A gay man regretted not coming out earlier, and wasting much of his youth alone.  But when he examined the situation closely he realized he would have become sexually active around the time that the AIDS crisis was beginning, before it was really understood and before the present treatment options existed.  He knew himself and how he would likely have been if he had come out.  “Like a kid in a candy shop.”  The result may have been that he would not have lived through the decade.  Perhaps not; perhaps he would have been more fortunate.  But the possibility allowed him to let go of some of the regret.  “On balance, I’d choose the loneliness of those years, knowing that the result was that I’ve lived longer than some of my friends.”

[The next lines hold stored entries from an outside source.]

Cardiolipin Biosynthesis CL(22:6(4Z,7Z,10Z,13Z,16Z,19Z)/14:0/20:4(5Z,8Z,11Z,14Z)/14:0) (SMP0230063)

Organism: Homo sapiens
Category: Metabolite Pathway / Metabolic

Description:
Cardiolipin (CL) is an important component of the inner mitochondrial membrane where it constitutes about 20% of the total lipid composition. It is essential for the optimal function of numerous enzymes that are involved in mitochondrial energy metabolism (Wikipedia). Cardiolipin biosynthesis occurs mainly in the mitochondria, but there also exists an alternative synthesis route for CDP-diacylglycerol that takes place in the endoplasmic reticulum. This second route may supplement this pathway. All membrane-localized enzymes are coloured dark green in the image. First, dihydroxyacetone phosphate (or glycerone phosphate) from glycolysis is used by the cytosolic enzyme glycerol-3-phosphate dehydrogenase [NAD(+)] to synthesize sn-glycerol 3-phosphate. Second, the mitochondrial outer membrane enzyme glycerol-3-phosphate acyltransferase esterifies an acyl-group to the sn-1 position of sn-glycerol 3-phosphate to form 1-acyl-sn-glycerol 3-phosphate (lysophosphatidic acid or LPA). Third, the enzyme 1-acyl-sn-glycerol-3-phosphate acyltransferase converts LPA into phosphatidic acid (PA or 1,2-diacyl-sn-glycerol 3-phosphate) by esterifying an acyl-group to the sn-2 position of the glycerol backbone. PA is then transferred to the inner mitochondrial membrane to continue cardiolipin synthesis. Fourth, magnesium-dependent phosphatidate cytidylyltransferase catalyzes the conversion of PA into CDP-diacylglycerol. Fifth, CDP-diacylglycerol--glycerol-3-phosphate 3-phosphatidyltransferase synthesizes phosphatidylglycerophosphate (PGP). Sixth, phosphatidylglycerophosphatase and protein-tyrosine phosphatase dephosphorylates PGP to form phosphatidylglycerol (PG). Last, cardiolipin synthase catalyzes the synthesis of cardiolipin by transferring a phosphatidyl group from a second CDP-diacylglycerol to PG. It requires a divalent metal cation cofactor.

Proteins:
Glycerol-3-phosphate dehydrogenase [NAD(+)], cytoplasmic (GPD1, P21695); 1-Acyl-sn-glycerol-3-phosphate acyltransferase epsilon (AGPAT5, Q9NUQ2); Phosphatidate cytidylyltransferase 2 (CDS2, O95674); CDP-diacylglycerol--glycerol-3-phosphate 3-phosphatidyltransferase, mitochondrial (PGS1, Q32NB8); Phosphatidylglycerophosphatase and protein-tyrosine phosphatase 1 (PTPMT1, Q8WUK0); Cardiolipin synthase (CRLS1, Q9UJA2); Glycerol-3-phosphate acyltransferase

Genes in the diagram:
GPAM

Metabolites:
Coenzyme A; Cytidine monophosphate; Cytidine triphosphate; Dihydroxyacetone phosphate; Docosahexaenoyl-CoA; Glycerol 3-phosphate; Hydrogen Ion; LysoPA(22:6(4Z,7Z,10Z,13Z,16Z,19Z)/0:0); NAD; NADH; PA(22:6(4Z,7Z,10Z,13Z,16Z,19Z)/14:0); PG(16:0/16:0); Phosphate; Pyrophosphate; Tetradecanoyl-CoA ; Water

Reactions among these elements:
1. Dihydroxyacetone phosphate + NADH => Glycerol 3-phosphate + NAD; catalyst: Glycerol-3-phosphate dehydrogenase [NAD(+)], cytoplasmic (GPD1)
2. Docosahexaenoyl-CoA + Glycerol 3-phosphate => Coenzyme A + LysoPA(22:6(4Z,7Z,10Z,13Z,16Z,19Z)/0:0); catalyst: Glycerol-3-phosphate acyltransferase (GPAM)

References:
PMID 16678169, PMID 21173190, PMID 22409430, PMID 16460752, PMID 24549054, PMID 7772607, PMID 14702039, PMID 17974005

All fantasies about the path not taken are just that: fantasies.  We don’t really know.  If you had gone off with Frank, perhaps you’d have been killed in an air crash the following month. But you DO know that you wouldn’t have taken the path you did – for better and for worse.  We can invite the client to reflect on whether there is anything on the path that they chose that they would not have wanted to miss.  If he had not married so young, he might have had a more adventurous youth – but it would mean never having met the daughter he now cherishes.  “So the genie appears, David, and he gives you the option.  You can go back and take the other path, but the price is your daughter.”

Sometimes, of course, the regret is perfectly reasonable.  We let a friend drive home drunk and she was paralyzed in an accident.  We allowed a child out on a rowboat alone and they drowned.  In the alternate future the friend would be able to walk and the child would be alive.  Here, the strategy of taking the other path might not work.  But it’s possible to be surprised.  Canadian Rick Hansen, who powered his wheelchair around the world and subsequently founded an important Spinal Cord Injury research institute, has said in interviews that some of the positive things in his life came his way precisely as a result of his injuries.

Where this type of conclusion is unlikely, the shift is from outcome to intent.  “What was your intention in teaching Andre to row?”  Often the intention was entirely honourable and appropriate.  “I thought he should learn responsibility, and that he needed confidence.  I made sure he had his life jacket on, no matter how much he hated it.  It never occurred to me that the moment he got round the point he would take it off.  My intention was to give him a better life, not for him to lose it.”  At this point we can encourage the client to honour the intention, and to mourn (really mourn) the outcome.